### About this task
Only one stretch of the records below is wanted: the lines from the one holding "Sphingolipid metabolism in" through the one holding "The model file". Return it exactly, both ends included.

### Stored data
★ ★ ★ ★

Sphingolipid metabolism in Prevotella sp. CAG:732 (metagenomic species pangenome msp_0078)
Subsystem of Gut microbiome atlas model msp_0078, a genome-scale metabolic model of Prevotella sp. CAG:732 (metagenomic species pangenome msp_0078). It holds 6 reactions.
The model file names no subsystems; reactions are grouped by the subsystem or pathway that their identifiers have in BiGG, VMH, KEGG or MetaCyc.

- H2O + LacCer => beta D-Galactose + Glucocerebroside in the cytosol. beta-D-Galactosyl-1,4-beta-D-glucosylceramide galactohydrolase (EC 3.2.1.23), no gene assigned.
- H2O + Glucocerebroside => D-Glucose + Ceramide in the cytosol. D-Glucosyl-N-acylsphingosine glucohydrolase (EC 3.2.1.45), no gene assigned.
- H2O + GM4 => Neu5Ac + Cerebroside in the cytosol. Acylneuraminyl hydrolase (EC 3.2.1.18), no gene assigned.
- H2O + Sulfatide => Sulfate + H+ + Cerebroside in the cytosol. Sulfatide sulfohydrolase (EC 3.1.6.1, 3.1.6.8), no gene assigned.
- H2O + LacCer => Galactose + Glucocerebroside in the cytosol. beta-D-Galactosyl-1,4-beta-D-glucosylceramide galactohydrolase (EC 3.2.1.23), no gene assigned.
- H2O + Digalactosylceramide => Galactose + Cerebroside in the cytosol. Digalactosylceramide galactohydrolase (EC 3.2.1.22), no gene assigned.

★ ★ ★ ★

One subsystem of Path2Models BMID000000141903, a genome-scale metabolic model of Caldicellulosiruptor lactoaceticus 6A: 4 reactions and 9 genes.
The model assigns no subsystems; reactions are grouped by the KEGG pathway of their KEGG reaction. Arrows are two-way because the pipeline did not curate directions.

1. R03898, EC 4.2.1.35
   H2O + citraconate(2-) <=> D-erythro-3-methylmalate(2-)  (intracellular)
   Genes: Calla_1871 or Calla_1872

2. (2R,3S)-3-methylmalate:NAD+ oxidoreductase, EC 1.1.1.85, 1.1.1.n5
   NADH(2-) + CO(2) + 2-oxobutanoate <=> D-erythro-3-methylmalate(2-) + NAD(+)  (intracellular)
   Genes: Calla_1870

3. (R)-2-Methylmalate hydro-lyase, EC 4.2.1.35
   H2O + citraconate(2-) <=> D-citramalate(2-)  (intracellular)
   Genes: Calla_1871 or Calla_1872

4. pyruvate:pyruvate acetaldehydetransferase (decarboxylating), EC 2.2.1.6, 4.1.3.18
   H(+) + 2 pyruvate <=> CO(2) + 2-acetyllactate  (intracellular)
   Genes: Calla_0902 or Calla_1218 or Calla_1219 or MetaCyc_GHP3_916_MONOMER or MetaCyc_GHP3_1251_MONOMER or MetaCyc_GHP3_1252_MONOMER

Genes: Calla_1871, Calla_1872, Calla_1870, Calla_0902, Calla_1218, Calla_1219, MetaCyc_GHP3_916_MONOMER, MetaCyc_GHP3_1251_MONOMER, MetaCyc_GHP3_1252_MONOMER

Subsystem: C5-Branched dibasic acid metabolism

★ ★ ★ ★

### Reply to the exercise
Sphingolipid metabolism in Prevotella sp. CAG:732 (metagenomic species pangenome msp_0078)
Subsystem of Gut microbiome atlas model msp_0078, a genome-scale metabolic model of Prevotella sp. CAG:732 (metagenomic species pangenome msp_0078). It holds 6 reactions.
The model file names no subsystems; reactions are grouped by the subsystem or pathway that their identifiers have in BiGG, VMH, KEGG or MetaCyc.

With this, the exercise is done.